- Opening Delimiter -

Source: Rummagene, which extracts columns of genes from supplementary tables. Genes are given as human symbols even where the study used another organism, and not in the table's order.

Genes (7): BCL2L1, BIRC5, CTNNB1, FAT1, TBX5, YAP1, YES1
Column: v1.xml-Table_2-PIK3CA_mut_vs_Rest

Genes (7): BCL2L1, BIRC5, FAT1, PIK3CA, TBX5, YAP1, YES1
Column: v1.xml-Table_2-Unnamed_5

Genes (7): BCL2L1, BIRC5, BRAF, FAT1, TBX5, YAP1, YES1
Column: v1.xml-Table_2-Unnamed_9

Genes (7): BCL2L1, BIRC5, FAT1, KRAS, TBX5, YAP1, YES1
Column: v1.xml-Table_2-Unnamed_13

Paper: PMC3530160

- Closing Delimiter -

Try it: Exactly as they appear above, transcribe the records in full.

Reply to the exercise:
Source: Rummagene, which extracts columns of genes from supplementary tables. Genes are given as human symbols even where the study used another organism, and not in the table's order.

Genes (7): BCL2L1, BIRC5, CTNNB1, FAT1, TBX5, YAP1, YES1
Column: v1.xml-Table_2-PIK3CA_mut_vs_Rest

Genes (7): BCL2L1, BIRC5, FAT1, PIK3CA, TBX5, YAP1, YES1
Column: v1.xml-Table_2-Unnamed_5

Genes (7): BCL2L1, BIRC5, BRAF, FAT1, TBX5, YAP1, YES1
Column: v1.xml-Table_2-Unnamed_9

Genes (7): BCL2L1, BIRC5, FAT1, KRAS, TBX5, YAP1, YES1
Column: v1.xml-Table_2-Unnamed_13

Paper: PMC3530160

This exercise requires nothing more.